CITIZENS   FOR  LIMITED  TAXATION  &  GOVERNMENT


Clueless Mass. Taxpayers Foundation
Again Inserts Foot in Mouth


Well, duh ... there they go again!

Imagine how it must feel to be always wrong, to be so irrelevant that nobody you advise listens to a word you say.

With its most recent report, issued yesterday, the so-called Massachusetts Taxpayers Foundation again is stuck with its foot in its mouth, as usual. Obviously, Michael Widmer and the clueless MTF is striving to continue its perfect score.

"Gee whiz," they seem to say over there at the clueless MTF, "the Legislature just keeps spending more than we can afford. We just can't understand it."

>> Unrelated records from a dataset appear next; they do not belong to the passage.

Pathway figure: Innate immune signalling at the mitochondria
Paper: Mitochondria in innate immunity. Damien Arnoult, et al. EMBO Rep. 2011 Sep;12(9):901-910. PMC3166463, F3
Text mining of the figure suggests these Homo sapiens genes: TLR1, TLR2, TLR4, TRAF6, MAVS, ECSIT, NLRX1, IRGM, NLRP3, IL16

Caption: Innate immune signalling at the mitochondria. On induction of mitochondrial reactive oxygen species (ROS), NLRP3 localizes to the mitochondrial-associated endoplasmic reticulum membrane (MAM) with ASC and pro-caspase 1, inducing caspase-1 activation and the production of IL-1β and IL-18. MAVS is located on the outer mitochondrial membrane and mediates antiviral signalling. On TLR1/2/4 stimulation, TRAF6 translocates to the mitochondria and interacts with ECSIT, contributing to ROS production. NLRX1 is internalized into the mitochondrial matrix where it interacts with UQCRC2, a protein of the complex III of the electron transfer chain, potentiating ROS production. IRGM binds to the mitochondrial lipid cardiolipin, influencing autophagy, mitochondrial fission, mitochondrial ΔΨm and cell death. ASC, apoptosis-associated speck-like protein containing a CARD; ECSIT, evolutionarily conserved signalling intermediate in Toll pathway; IL, interleukin; IRGM, immunity-related GTPase family M protein; LRR, leucine-rich repeat; MAVS, mitochondria-associated viral sensor; NAD, nicotinamide adenine dinucleotide; NLRP, NOD-like receptor family, pyrin domain containing; NLRX, NOD-like receptor family member X; PYD, pyrin domain; TLR, Toll-like receptor; TRAF, TNF-receptor-associated factor.
Relations of Homo sapiens PRMT6 in HumanCyc, through Pathway Commons
Pathway Commons derived these pairs by rule from the database's reactions. Any PMIDs belong to those reactions, and may not test the pair.

PRMT6 catalyses a step that follows the step catalysed by ADPRH [PMID 11724789]; KDM3A [PMID 11724789, 16603237, 27337104]; KDM5C [PMID 11724789, 27337104]; KDM6B [PMID 11724789, 27337104]; MAT1A [PMID 9175157, 11724789]; MAT2A [PMID 9175157, 11724789]; MAT2B [PMID 9175157, 11724789]; PARK7 [PMID 11724789, 25416785].
PRMT6 catalyses a step that precedes the step catalysed by AHCY [PMID 11724789, 18769049]; AHCYL1 [PMID 11724789]; AHCYL2 [PMID 11724789]; KDM3A [PMID 11724789, 16603237, 27337104]; KDM5C [PMID 11724789, 27337104]; KDM6B [PMID 11724789, 27337104].
PRMT6 controls consumption of S-adenosyl-L-methionine zwitterion [PMID 10848611, 11341840, 11387442, 11448779, 11724789, 15866169 and 5 more].
PRMT6 controls production of S-adenosyl-L-homocysteine zwitterion [PMID 10848611, 11341840, 11387442, 11448779, 11724789, 15866169 and 5 more].
Semba, S.; Satake, S.; Matsushita, M.; Yokozaki, H. Phosphatase activity of nuclear PTEN is required for CDX2-mediated intestinal differentiation of gastric carcinoma (2009), Cancer Lett., 274, 143-150.
Organisms: Homo sapiens
Natural substrates and products: nuclear PTEN is not the same as cytoplasmic PTEN, nuclear PTEN has diverse roles particularly in chromosome stability, DNA repair, cell cycle arrest and cellular stability; PTEN tumor suppressor negatively regulates the phosphatidylinositol 3-kinase-AKT pathway; phosphatidylinositol 3,4,5-trisphosphate + H2O -> phosphatidyl inositol 4,5-bisphosphate + phosphate (dephosphorylating)
Localisation: cytoplasm; nucleus
Source tissue: gastric cancer cell (tissue from patients with sporadic gastric carcinoma); TMK-1 cell (gastric cancer cell, PTEN negative and phospho-Akt-positive)
Post-translational modification: ubiquitination (mono-ubiquitination-mediated PTEN stabilization is essential for its tumor suppression activity)
Variants: G129E (transduction of recombinant PTEN in to TMK-1 cells promotes nuclear localization with increased mRNA levels of CDX2 and intestinal claudins, whereas the G129 dead phosphatase mutant has no effect)
Cloning: Wild type and mutant cDNA is subcloned in the vector pcDNA3.1 to generate expression vectors, transduction of recombinant PTEN and PTEN mutant into TMK-1 cells. Recombinant PTEN effectively downregulates phospho-Akt levels as well as the LY294002 phosphatidylinositol 3-kinase inhibitor
Application: diagnostics (putative biomarker, nuclear localization of PTEN is important for intestinal differentiation of gastric carcinomas, the loss of cytoplasmatic PTEN expression is correlated with poor gastric carcinoma prognosis)
Names used: PTEN

Dey, N.; Crosswell, H.E.; De, P.; Parsons, R.; Peng, Q.; Su, J.D.; Durden, D.L. The protein phosphatase activity of PTEN regulates SRC family kinases and controls glioma migration (2008), Cancer Res., 68, 1862-1871.
Organisms: Mus musculus
Protein: mice heterozygous for PTEN (+/-) on the C57BL6 genetic background
Natural substrates and products: D-myo-phosphatidylinositol 3,4,5-trisphosphate + H2O -> D-myo-phosphatidylinositol 4,5-bisphosphate + phosphate; most of the tumor suppressor function of PTEN has been attributed to its ability to dephosphorylate the second messenger, phosphatidylinositol 3,4,5-triphosphate, resulting in the biological control of the phosphatidylinositol 3-kinase/protein kinase B pathway; PTEN controls FYN kinase activity through its protein phosphatase function in glioma cells; PTEN controls vitronectin-mediated migration through its protein phosphatase activity in glioma cells; the protein phosphatase activity of PTEN regulates src family kinases and controls glioma migration
Source tissue: astrocyte cell line (cultures are established from wildtype, PTEN heterozygous (+/-) mice and PTEN and Fyn kinase double heterozygous (+/-) mice)
Variants: G129E (protein phosphatase-active, lipid phosphatase inactive mutant, expression of G129E mutant of PTEN in U-87MG cells has no effect on the phosphorylation status of protein kinase B, the mutant displays 7% of wildtype lipid phosphatidylinositol 3,4,5-trisphosphate-phosphatase activitiy and 65% wild type protein phosphatase activitiy in glioma cells); R130M (kinase dead mutant, expression of R130M mutant of PTEN in U-87MG cells has no effect on the phosphorylation status of protein kinase B, the mutant displays 5% of wildtype lipid phosphatidylinositol 3,4,5-trisphosphate-phosphatase activitiy and 12% of wild-type protein phosphatase activitiy in glioma cells)
Temperature optimum: 37 °C (assay at)
Cloning: glioma cell lines U-87MG and U-373MG are stably transfected with wildtype PTEN or catalytically altered mutants of PTEN
Names used: PTEN
Pathway figure: Autophagy core regulatory pathway
Paper: The role of autophagy in ocular health: mechanisms, pathologies, and therapeutic strategies. Mingyu Huang, et al. Biol Direct. 2026;21(NA). PMC13285444, F2
Candidate Homo sapiens genes, from OCR of the figure and alias matching: ATG14, ATG101, ATG5, ATG13, ATG12, MTOR, ATG10, ATG3, ATG7

Caption: Autophagy core regulatory pathway. The diagram outlines macroautophagy, a sequential pathway comprising initiation, phagophore nucleation, vesicle expansion, lysosomal fusion, and cargo breakdown. Key regulatory modules include the ULK1 initiation complex, PI3KⅢnucleation complex, ATG12 conjugation system and LC3 conjugation systems. Atg, autophagy-related gene; ULK1, unc-51-like autophagy activating kinase 1; FIP200, FAK family-interacting protein of 200 kDa; PI3KⅢ, class III phosphoinositide 3-kinase; VPS34, vacuolar protein sorting 34; VPS15, vacuolar protein sorting 15; LC3, microtubule-associated protein 1 A/1B-light chain 3; mTOR, mechanistic target of rapamycin; AMPK, AMP-activated protein kinase; Beclin1, Beclin1; WIPls, WD-repeat domain phosphoinositide-interacting proteins; DFCP1, double FYVE-containing protein 1; ER, endoplasmic reticulum
molybdenum cofactor biosynthesis

Organism: Homo sapiens
Source: HumanCyc (Pathway Commons 12) PWY-6823

Steps in order:

Step 1: a small subunit of molybdopterin synthase + ATP → a carboxy-adenylated small subunit of molybdopterin synthase + diphosphate
ATP + a small subunit of molybdopterin synthase → a carboxy-adenylated small subunit of molybdopterin synthase + diphosphate
Location: cytosol
Catalysed by: MOCS3 adenylyltransferase/sulfurtransferase (EC 2.7.7.80)
Where:
  a small subunit of molybdopterin synthase: any of MOCS2
  a carboxy-adenylated small subunit of molybdopterin synthase: any of MOCS2
Followed by: step 3

Step 2: an L-cysteine desulfurase + L-cysteine → an [L-cysteine desulfurase]-S-sulfanyl-L-cysteine + L-alanine
an L-cysteine desulfurase (L-Cysteine-Desulfurases) + cys → ala + an [L-cysteine desulfurase]-S-sulfanyl-L-cysteine (L-Cysteine-Desulfurases)
Location: cytosol
Catalysed by: cysteine desulfurase, mitochondrial (NFS1) (EC 2.8.1.7)
References, PMID: 18650437
Followed by: step 3

Step 3: a carboxy-adenylated small subunit of molybdopterin synthase + an [L-cysteine desulfurase]-S-sulfanyl-L-cysteine → a thiocarboxylated small subunit of molybdopterin synthase + an L-cysteine desulfurase + AMP
a carboxy-adenylated small subunit of molybdopterin synthase + an [L-cysteine desulfurase]-S-sulfanyl-L-cysteine (L-Cysteine-Desulfurases) → an L-cysteine desulfurase (L-Cysteine-Desulfurases) + a thiocarboxylated small subunit of molybdopterin synthase + AMP
Location: cytosol
Catalysed by: MOCS3 adenylyltransferase/sulfurtransferase (EC 2.8.1.11)
Where:
  a thiocarboxylated small subunit of molybdopterin synthase: any of MOCS2
References, PMID: 15073332
Followed by: step 5

Step 4: GTP → cyclic pyranopterin monophosphate + diphosphate
GTP → diphosphate + cyclic pyranopterin monophosphate
Location: cytosol
EC 4.1.99.18
Where:
  cyclic pyranopterin monophosphate = precursor Z(1-)
Followed by: step 5

Step 5: cyclic pyranopterin monophosphate + 2 a thiocarboxylated small subunit of molybdopterin synthase + H2O → 2 a small subunit of molybdopterin synthase + molybdopterin
cyclic pyranopterin monophosphate + H2O + 2 a thiocarboxylated small subunit of molybdopterin synthase → molybdopterin + 2 a small subunit of molybdopterin synthase
Location: cytosol
Catalysed by: molybdopterin synthase (EC 2.8.1.12)
Where:
  molybdopterin synthase = complex of 2 MOCS2B, 2 MOCS2A
References, PMID: 12732628
Followed by: step 6

Step 6: ATP + molybdopterin + 2 H+ → adenylyl-molybdopterin + diphosphate
ATP + molybdopterin + 2 H+ → diphosphate + adenylyl-molybdopterin
Location: cytosol
Catalysed by: gephyrin (GPHN) [cytoskeleton] (EC 2.7.7.75)
References, PMID: 11095995
Followed by: step 7

Step 7: adenylyl-molybdopterin + molybdate → molybdenum cofactor + AMP + H2O
adenylyl-molybdopterin + molybdate → molybdenum cofactor + H2O + AMP
Location: cytosol
Catalysed by: gephyrin (GPHN) [cytoskeleton] (EC 2.10.1.1)
References, PMID: 11095995

Members (5): GPHN, L-Cysteine-Desulfurases, MOCS2, MOCS3, NFS1
Primary malignant neoplasm of brain
Organism: Homo sapiens
Source: DisGeNet, disease

Members (33):
- ALK, AMOT, CCND1, CDK4, CDKN2A, CYP2C9, DAPK1, DLL1, DTX2, EML4, FJX1, HES5, HRAS, IL2, IQGAP1, IQGAP2, ITGB2, MGMT, NRARP, PCNA, PON1, PTCH1, RELA, S100B, SIRT1, SMO, SOD2, SOX2, SPP1, TGFBR2, TGM2, VEGFA, YAP1
# VWFA and cache domain-containing protein 1 (gene CACHD1, UniProt Q5VU97, HMDBP07529, locus 1p31.3); also called Cache domain-containing protein 1

Organism: Homo sapiens
Location: Membrane; Single-pass type I membrane protein (Potential)
General function: Cell motility
Specific function: May regulate voltage-dependent calcium channels
Domains: Cache_1 (PF02743), VWA_N (PF08399)

## Associated metabolites
Calcium

## Gene Ontology
Component: cell part; membrane

## References
PMID 14702039, PMID 15489334, PMID 16710414, PMID 17081983, PMID 17974005, PMID 10997877
106. DTDP-N-4-acetamido-4,6-dideoxy-D-galactose transferase, EC 2.4.1.325
   DTDP-4-acetamido-4,6-dideoxy-D-galactose + Undecaprenyl-diphospho-N-acetylglucosamine-N-acetylmannosaminuronate -> DTDP + H+ + Undecaprenyl-diphospho N-acetylglucosamine-N-acetylmannosaminuronate-N-acetamido-4,6-dideoxy-D-galactose  (cytosol)
   Genes: rffT

107. UDP-N-acetylglucosamine 2-epimerase, EC 5.1.3.14
   UDP-N-acetyl-D-glucosamine <-> UDP-N-acetyl-D-mannosamine  (cytosol)
   Genes: rffE

108. UDP-N-acetyl-D-mannosamine oxidoreductase, EC 1.1.1.336
   H2O + 2 Nicotinamide adenine dinucleotide + UDP-N-acetyl-D-mannosamine -> 3 H+ + 2 Nicotinamide adenine dinucleotide - reduced + UDP-N-acetyl-D-mannosaminouronate  (cytosol)
   Genes: rffD

109. UDP-N-acetylglucosamine 1-carboxyvinyltransferase, EC 2.5.1.7
   Phosphoenolpyruvate + UDP-N-acetyl-D-glucosamine -> Phosphate + UDP-N-acetyl-3-O-(1-carboxyvinyl)-D-glucosamine  (cytosol)
   Genes: murA

110. UDP-N-acetylenolpyruvoylglucosamine reductase, EC 1.3.1.98
   H+ + Nicotinamide adenine dinucleotide phosphate - reduced + UDP-N-acetyl-3-O-(1-carboxyvinyl)-D-glucosamine -> Nicotinamide adenine dinucleotide phosphate + UDP-N-acetylmuramate  (cytosol)
   Genes: murB

111. UDP-N-acetylmuramoyl-L-alanine synthetase, EC 6.3.2.8
   L-Alanine + ATP + UDP-N-acetylmuramate -> ADP + H+ + Phosphate + UDP-N-acetylmuramoyl-L-alanine  (cytosol)
   Genes: murC

112. UDP-N-acetylmuramoyl-L-alanyl-D-glutamate synthetase, EC 6.3.2.9
   ATP + D-Glutamate + UDP-N-acetylmuramoyl-L-alanine -> ADP + H+ + Phosphate + UDP-N-acetylmuramoyl-L-alanyl-D-glutamate  (cytosol)
   Genes: murD

113. UDP-N-acetylmuramoyl-L-alanyl-D-glutamyl-meso-2,6-diaminopimelate synthetase, EC 6.3.2.13
   Meso-2,6-Diaminoheptanedioate + ATP + UDP-N-acetylmuramoyl-L-alanyl-D-glutamate -> ADP + H+ + Phosphate + UDP-N-acetylmuramoyl-L-alanyl-D-gamma-glutamyl-meso-2,6-diaminopimelate  (cytosol)
   Genes: murE

114. Glucose-1-phosphate thymidylyltransferase, EC 2.7.7.24
   DTTP + D-Glucose 1-phosphate + H+ -> DTDPglucose + Diphosphate  (cytosol)
   Genes: rffH

115. DTDPglucose 4,6-dehydratase, EC 4.2.1.46
   DTDPglucose -> DTDP-4-dehydro-6-deoxy-D-glucose + H2O  (cytosol)
   Genes: rffG or rfbB

116. DTDP-4-amino-4,6-dideoxy-D-glucose transaminase, EC 2.6.1.59
   DTDP-4-dehydro-6-deoxy-D-glucose + L-Glutamate -> 2-Oxoglutarate + DTDP-4-amino-4,6-dideoxy-D-galactose  (cytosol)
   Genes: rffA

117. DTDP-4-amino-4,6-dideoxy-D-glucose acetyltransferase, EC 2.3.1.210
   Acetyl-CoA + DTDP-4-amino-4,6-dideoxy-D-galactose -> Coenzyme A + DTDP-4-acetamido-4,6-dideoxy-D-galactose + H+  (cytosol)
   Genes: rffC

118. UTP-glucose-1-phosphate uridylyltransferase (irreversible), EC 2.7.7.9, 2.7.7.64
   D-Glucose 1-phosphate + H+ + UTP -> Diphosphate + UDPglucose  (cytosol)
   Genes: galU

119. UDPglucose 6-dehydrogenase, EC 1.1.1.22
   H2O + 2 Nicotinamide adenine dinucleotide + UDPglucose -> 3 H+ + 2 Nicotinamide adenine dinucleotide - reduced + UDP-D-glucuronate  (cytosol)
   Genes: ugd
Type: metabolite

Targets:
GPR119 [GPR119] (agonist, full agonist; human)
GPR55 [GPR55] (agonist; pEC50 8.4; human; PMID 17876302)

Ligand: N-palmitoylethanolamine
Ortholog: fibroblast growth factor receptor 1
KEGG ortholog K04362
Symbol: FGFR1, CD331
EC: 2.7.10.1

Pathways:
- MAPK signaling pathway (map04010)
- Ras signaling pathway (map04014)
- Rap1 signaling pathway (map04015)
- Calcium signaling pathway (map04020)
- PI3K-Akt signaling pathway (map04151)
- IgSF CAM signaling (map04517)
- Cadherin signaling (map04519)
- Adherens junction (map04520)
- Signaling pathways regulating pluripotency of stem cells (map04550)
- Thermogenesis (map04714)
- Regulation of actin cytoskeleton (map04810)
- Parathyroid hormone synthesis, secretion and action (map04928)
- Pathways in cancer (map05200)
- Proteoglycans in cancer (map05205)
- Prostate cancer (map05215)
- Melanoma (map05218)
- Breast cancer (map05224)
- Central carbon metabolism in cancer (map05230)

Diseases:
- Breast cancer (H00031)
- Hypogonadotropic hypogonadism (H00255)
- Osteoglophonic dysplasia (H00443)
- Syndromic craniosynostoses (H00458)
- Trigonocephaly (H01207)
- Pfeiffer syndrome (H01756)
- Hartsfield syndrome (H01850)
- Jackson-Weiss syndrome (H01988)

Functional classification:
- KEGG Orthology (KO) > Brite Hierarchies > Protein families: metabolism > Protein kinases
- KEGG Orthology (KO) > Brite Hierarchies > Protein families: signaling and cellular processes > CD molecules
- KEGG Orthology (KO) > Brite Hierarchies > Protein families: signaling and cellular processes > Glycosaminoglycan binding proteins
- Enzymes > 2. Transferases > 2.7  Transferring phosphorus-containing groups > 2.7.10  Protein-tyrosine kinases > 2.7.10.1  receptor protein-tyrosine kinase
- Protein kinases > Receptor tyrosine kinases (RTK) > FGFR family [OT]
- CD molecules > Proteins
- Glycosaminoglycan binding proteins > Heparan sulfate / Heparin > Growth factors/receptors

Genes in model organisms:
- Homo sapiens (human): FGFR1
- Mus musculus (house mouse): Fgfr1
- Drosophila melanogaster (fruit fly): Cad96Ca
- Rattus norvegicus (rat): Fgfr1
- Danio rerio (zebrafish): fgfr1a, fgfr1b, fgfr1bl

Cross-references:
- GO: 0005007

References:
- Dionne CA et al. Cloning and expression of two distinct high-affinity receptors cross-reacting with acidic and basic fibroblast growth factors. EMBO J 9:2685-92 (1990) PMID:1697263
A KEGG ortholog group

Pathways:
* Cytosolic DNA-sensing pathway (map04623)

The ortholog described above: interferon-activable protein 202
KEGG ortholog K12971
Symbol: IFI202

Genes in model organisms:
* Mus musculus (house mouse): Ifi202b

References:
* Roberts TL et al. HIN-200 proteins regulate caspase activation in response to foreign cytoplasmic DNA. Science 323:1057-60 (2009) PMID:19131592
Regulon: MalR regulon
Organism: Staphylococcus aureus subsp. aureus N315
Source: RegPrecise 3
Regulator type: Transcription factor
Regulation mode: repressor
Size: 9 genes in 2 operons
Method: comparative genomics reconstruction; positions are relative to the first gene's start codon
Biological process: Maltose utilization; Maltodextrin utilization
Effector: Maltose
Regulator family: LacI
Regulator locus tag: SA1339
Regulog: MalR - Staphylococcaceae

Regulated operons:
- malR-malA. Site: TTATGCAATCGTTTGCACAA at -112 (score 6.9). Genes: malR (SA1339): Maltose operon transcriptional repressor MalR, LacI family; malA (SA1338): Alpha-glucosidase (EC 3.2.1.20).
- mdxK-mdxE-mdxF-mdxG-gfoA-gfoB-gfoI. Site: TTGTGCAAACGTTTTCACAA at -66 (score 6.7). Genes: mdxK (SA0206): Maltose/maltodextrin transport ATP-binding protein; mdxE (SA0207): Maltose/maltodextrin ABC transporter, substrate binding protein; mdxF (SA0208): Maltose/maltodextrin ABC transporter, permease protein; mdxG (SA0209): Maltose/maltodextrin ABC transporter, permease protein; gfoA (SA0210): putative glucose dehydrogenase A; gfoB (SA0211): putative glucose dehydrogenase B; gfoI (SA0212): putative sugar isomerase.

And can you imagine ... the pols didn't adopt even their "sensible" tax rollback scheme -- the one that rolls back the income tax only if personal income jumps through enough hoops to insure that state surpluses continue to mount.

The MTF just doesn't get it and, after all these years of practice at being utterly clueless and wrong, they never will.

Chip Ford


Boston Herald
Wednesday, August 16, 2000
Business

Taxpayers foundation says state budget spending risky
by Tom Walsh

Free-spending lawmakers, buoyed by a booming economy, have put the state at the top of a potentially risky financial path, the Massachusetts Taxpayers Foundation warned yesterday.

"We're not hitting the panic button, we're just throwing up a caution flag," said Michael Widmer, president of the foundation. The nearly 7 percent increase in spending for the current fiscal year is "unsustainable over the long term," he said.

Jim St. George, executive director of the Tax Equity Alliance for Massachusetts, however, said Widmer is "crying wolf."

'The final budget as approved is less than one percent more than Gov. Cellucci submitted," St. George said. "So unless they are saying Paul Cellucci is a tax-and-spend liberal, you have a hard time saying the Legislature has gone off the reservation."

Bills providing prescription drug subsidies for seniors and early retirement benefits for teachers will both force increased spending for years, Widmer cautioned. "These hint of the kinds of fiscal practices that got the state in trouble a decade ago," he said.

St. George said the real concern people should have is with a November ballot initiative that would cut the income tax rate to 5 percent, undermining the state's ability to get through an economic downturn.